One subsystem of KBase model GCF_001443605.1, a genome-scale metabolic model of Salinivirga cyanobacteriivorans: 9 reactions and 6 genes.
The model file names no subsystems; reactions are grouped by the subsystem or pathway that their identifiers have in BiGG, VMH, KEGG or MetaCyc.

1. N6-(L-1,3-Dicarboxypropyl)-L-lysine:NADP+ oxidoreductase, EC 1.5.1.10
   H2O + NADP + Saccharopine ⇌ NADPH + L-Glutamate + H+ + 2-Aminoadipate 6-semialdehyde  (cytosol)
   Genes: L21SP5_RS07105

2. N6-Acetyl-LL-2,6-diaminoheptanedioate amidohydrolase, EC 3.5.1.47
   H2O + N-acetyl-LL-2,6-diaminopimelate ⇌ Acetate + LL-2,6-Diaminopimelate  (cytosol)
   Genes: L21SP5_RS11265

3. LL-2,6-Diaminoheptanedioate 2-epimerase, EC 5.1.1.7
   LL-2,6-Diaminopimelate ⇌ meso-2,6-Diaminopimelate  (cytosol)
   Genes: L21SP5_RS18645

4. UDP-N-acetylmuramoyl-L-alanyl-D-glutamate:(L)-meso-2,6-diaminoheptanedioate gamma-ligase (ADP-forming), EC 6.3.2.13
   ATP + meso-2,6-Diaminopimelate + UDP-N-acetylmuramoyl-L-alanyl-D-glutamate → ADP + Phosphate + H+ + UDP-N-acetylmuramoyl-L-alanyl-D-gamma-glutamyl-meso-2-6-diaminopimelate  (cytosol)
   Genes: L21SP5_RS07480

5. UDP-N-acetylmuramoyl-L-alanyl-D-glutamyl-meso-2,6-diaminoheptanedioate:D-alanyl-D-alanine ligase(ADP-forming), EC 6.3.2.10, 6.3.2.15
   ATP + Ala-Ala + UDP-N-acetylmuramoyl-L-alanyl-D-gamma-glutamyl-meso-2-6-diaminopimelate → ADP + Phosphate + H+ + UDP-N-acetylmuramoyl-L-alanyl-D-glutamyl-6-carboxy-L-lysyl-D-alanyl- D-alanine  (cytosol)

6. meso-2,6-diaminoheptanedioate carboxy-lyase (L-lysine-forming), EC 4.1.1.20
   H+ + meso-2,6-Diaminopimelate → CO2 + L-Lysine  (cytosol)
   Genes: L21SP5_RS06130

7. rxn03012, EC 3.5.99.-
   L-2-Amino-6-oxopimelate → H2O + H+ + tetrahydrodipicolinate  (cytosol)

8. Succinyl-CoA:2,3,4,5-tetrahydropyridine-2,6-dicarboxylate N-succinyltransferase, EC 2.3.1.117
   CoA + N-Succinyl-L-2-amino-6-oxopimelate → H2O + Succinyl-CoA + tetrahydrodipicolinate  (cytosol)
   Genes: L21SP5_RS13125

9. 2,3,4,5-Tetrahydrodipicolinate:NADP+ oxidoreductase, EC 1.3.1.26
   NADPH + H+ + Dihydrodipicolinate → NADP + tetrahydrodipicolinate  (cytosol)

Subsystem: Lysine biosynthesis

+ + + + + + +

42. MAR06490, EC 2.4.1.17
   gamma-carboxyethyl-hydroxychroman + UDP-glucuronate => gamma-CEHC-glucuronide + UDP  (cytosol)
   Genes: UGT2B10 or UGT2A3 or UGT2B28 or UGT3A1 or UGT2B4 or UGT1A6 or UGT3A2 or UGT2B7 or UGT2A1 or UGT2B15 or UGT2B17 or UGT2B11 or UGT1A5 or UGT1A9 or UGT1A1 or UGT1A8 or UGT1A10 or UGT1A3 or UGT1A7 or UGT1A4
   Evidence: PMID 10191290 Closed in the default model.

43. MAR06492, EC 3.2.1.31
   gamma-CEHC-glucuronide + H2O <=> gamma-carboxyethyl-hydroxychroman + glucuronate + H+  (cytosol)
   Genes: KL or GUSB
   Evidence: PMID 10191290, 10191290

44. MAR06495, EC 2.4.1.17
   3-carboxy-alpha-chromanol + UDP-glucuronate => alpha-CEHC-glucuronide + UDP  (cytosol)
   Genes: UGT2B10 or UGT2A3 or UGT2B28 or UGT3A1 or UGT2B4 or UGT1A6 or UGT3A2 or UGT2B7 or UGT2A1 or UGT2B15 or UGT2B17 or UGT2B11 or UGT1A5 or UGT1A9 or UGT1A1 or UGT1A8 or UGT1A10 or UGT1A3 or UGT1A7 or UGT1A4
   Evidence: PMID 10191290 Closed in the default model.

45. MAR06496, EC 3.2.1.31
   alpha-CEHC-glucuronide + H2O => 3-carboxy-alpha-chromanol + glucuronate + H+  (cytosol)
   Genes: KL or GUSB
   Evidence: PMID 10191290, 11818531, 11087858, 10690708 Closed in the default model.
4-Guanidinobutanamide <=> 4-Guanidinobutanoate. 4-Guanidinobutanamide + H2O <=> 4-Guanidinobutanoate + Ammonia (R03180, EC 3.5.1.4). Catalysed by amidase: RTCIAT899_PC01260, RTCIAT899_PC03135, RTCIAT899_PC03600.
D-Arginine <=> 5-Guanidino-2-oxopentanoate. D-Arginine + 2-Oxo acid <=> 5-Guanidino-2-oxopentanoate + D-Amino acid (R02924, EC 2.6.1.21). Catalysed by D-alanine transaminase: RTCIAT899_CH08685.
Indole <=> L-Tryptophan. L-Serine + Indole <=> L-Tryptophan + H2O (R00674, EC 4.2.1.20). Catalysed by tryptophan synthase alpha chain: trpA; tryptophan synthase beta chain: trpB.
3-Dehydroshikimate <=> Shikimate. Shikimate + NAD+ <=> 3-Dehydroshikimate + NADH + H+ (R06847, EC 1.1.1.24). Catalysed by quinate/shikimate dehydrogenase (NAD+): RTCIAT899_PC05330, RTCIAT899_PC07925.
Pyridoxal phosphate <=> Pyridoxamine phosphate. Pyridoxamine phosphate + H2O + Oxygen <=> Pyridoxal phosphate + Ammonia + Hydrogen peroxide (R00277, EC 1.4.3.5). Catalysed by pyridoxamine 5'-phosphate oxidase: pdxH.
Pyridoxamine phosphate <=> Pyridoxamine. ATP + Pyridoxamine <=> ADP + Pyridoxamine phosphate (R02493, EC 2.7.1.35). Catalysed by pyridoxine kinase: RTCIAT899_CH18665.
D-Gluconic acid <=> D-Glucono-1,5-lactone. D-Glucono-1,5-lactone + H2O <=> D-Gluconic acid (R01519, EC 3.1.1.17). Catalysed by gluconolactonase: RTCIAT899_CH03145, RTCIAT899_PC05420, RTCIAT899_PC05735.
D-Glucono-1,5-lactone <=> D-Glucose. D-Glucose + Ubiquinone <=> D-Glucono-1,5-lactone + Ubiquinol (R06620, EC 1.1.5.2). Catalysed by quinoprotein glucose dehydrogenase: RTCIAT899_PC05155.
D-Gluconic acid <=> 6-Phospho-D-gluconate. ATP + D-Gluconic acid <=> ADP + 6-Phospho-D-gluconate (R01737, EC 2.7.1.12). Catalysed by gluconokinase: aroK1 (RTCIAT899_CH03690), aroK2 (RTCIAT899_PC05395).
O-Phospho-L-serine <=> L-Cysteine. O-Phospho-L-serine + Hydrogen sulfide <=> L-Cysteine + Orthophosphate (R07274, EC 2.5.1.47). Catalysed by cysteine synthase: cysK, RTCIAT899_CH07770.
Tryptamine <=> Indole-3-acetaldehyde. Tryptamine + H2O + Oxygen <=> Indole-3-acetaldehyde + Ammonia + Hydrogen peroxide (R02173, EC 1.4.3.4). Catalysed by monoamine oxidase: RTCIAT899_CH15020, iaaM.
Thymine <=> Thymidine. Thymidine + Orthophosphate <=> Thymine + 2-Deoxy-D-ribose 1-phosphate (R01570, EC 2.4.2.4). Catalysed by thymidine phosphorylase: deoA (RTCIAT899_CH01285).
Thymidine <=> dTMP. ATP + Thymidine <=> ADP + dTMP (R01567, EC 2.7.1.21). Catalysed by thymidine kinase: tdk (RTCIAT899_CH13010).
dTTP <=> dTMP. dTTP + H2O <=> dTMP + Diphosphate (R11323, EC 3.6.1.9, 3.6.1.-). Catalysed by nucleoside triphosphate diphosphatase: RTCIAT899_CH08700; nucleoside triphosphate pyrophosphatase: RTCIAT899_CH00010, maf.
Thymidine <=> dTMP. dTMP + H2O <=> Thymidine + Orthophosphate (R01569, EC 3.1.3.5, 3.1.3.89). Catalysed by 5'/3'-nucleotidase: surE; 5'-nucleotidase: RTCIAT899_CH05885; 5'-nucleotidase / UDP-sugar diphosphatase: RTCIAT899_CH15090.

+ + + + + + +

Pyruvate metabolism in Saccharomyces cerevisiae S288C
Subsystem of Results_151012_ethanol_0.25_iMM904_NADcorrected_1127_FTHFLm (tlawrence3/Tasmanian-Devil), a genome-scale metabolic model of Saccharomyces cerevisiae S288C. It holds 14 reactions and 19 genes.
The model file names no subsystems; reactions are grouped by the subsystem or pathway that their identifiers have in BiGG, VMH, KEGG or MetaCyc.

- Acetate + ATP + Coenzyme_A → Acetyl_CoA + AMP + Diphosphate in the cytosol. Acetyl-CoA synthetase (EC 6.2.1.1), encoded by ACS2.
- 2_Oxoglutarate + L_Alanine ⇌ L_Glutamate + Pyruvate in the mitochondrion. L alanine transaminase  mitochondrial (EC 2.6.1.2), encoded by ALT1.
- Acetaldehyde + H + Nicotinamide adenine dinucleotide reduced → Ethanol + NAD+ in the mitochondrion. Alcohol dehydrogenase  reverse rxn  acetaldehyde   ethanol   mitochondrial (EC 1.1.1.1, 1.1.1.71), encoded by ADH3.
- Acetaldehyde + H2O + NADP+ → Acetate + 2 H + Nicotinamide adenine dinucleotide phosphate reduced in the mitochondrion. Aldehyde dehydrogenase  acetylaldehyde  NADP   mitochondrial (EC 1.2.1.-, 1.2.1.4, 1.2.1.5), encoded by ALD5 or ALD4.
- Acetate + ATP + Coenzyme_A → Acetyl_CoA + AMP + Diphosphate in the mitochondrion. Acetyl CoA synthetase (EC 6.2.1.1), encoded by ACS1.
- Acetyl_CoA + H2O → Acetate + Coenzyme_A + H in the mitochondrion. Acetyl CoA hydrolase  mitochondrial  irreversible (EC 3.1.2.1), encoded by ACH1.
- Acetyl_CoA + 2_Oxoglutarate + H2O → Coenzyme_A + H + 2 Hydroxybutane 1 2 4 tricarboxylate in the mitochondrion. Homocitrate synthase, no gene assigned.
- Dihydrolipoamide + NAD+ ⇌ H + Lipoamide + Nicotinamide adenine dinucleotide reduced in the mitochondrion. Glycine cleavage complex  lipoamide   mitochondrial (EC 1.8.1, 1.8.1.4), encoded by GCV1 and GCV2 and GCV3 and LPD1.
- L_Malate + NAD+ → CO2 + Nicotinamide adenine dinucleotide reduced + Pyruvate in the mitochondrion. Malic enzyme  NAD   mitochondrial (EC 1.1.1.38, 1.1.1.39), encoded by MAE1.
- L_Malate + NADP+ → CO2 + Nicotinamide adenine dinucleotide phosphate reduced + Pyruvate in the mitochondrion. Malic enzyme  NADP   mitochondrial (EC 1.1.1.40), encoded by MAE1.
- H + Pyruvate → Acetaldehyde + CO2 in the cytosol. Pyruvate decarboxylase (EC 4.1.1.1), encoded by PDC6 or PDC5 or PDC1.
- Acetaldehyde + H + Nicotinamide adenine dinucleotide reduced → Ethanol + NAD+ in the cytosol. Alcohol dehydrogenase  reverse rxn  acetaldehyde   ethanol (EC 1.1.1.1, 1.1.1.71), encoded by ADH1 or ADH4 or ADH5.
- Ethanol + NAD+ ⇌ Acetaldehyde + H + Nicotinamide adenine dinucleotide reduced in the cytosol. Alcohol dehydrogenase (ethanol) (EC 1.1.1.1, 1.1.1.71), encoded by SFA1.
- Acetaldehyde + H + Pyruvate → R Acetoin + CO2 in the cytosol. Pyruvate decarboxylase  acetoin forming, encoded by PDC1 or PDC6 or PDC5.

+ + + + + + +

EXERCISE DESCRIPTION:
Copy out, from the data above, each line where the string "Gluconic" is present.

THE ANSWER:
D-Gluconic acid <=> D-Glucono-1,5-lactone. D-Glucono-1,5-lactone + H2O <=> D-Gluconic acid (R01519, EC 3.1.1.17). Catalysed by gluconolactonase: RTCIAT899_CH03145, RTCIAT899_PC05420, RTCIAT899_PC05735.
D-Gluconic acid <=> 6-Phospho-D-gluconate. ATP + D-Gluconic acid <=> ADP + 6-Phospho-D-gluconate (R01737, EC 2.7.1.12). Catalysed by gluconokinase: aroK1 (RTCIAT899_CH03690), aroK2 (RTCIAT899_PC05395).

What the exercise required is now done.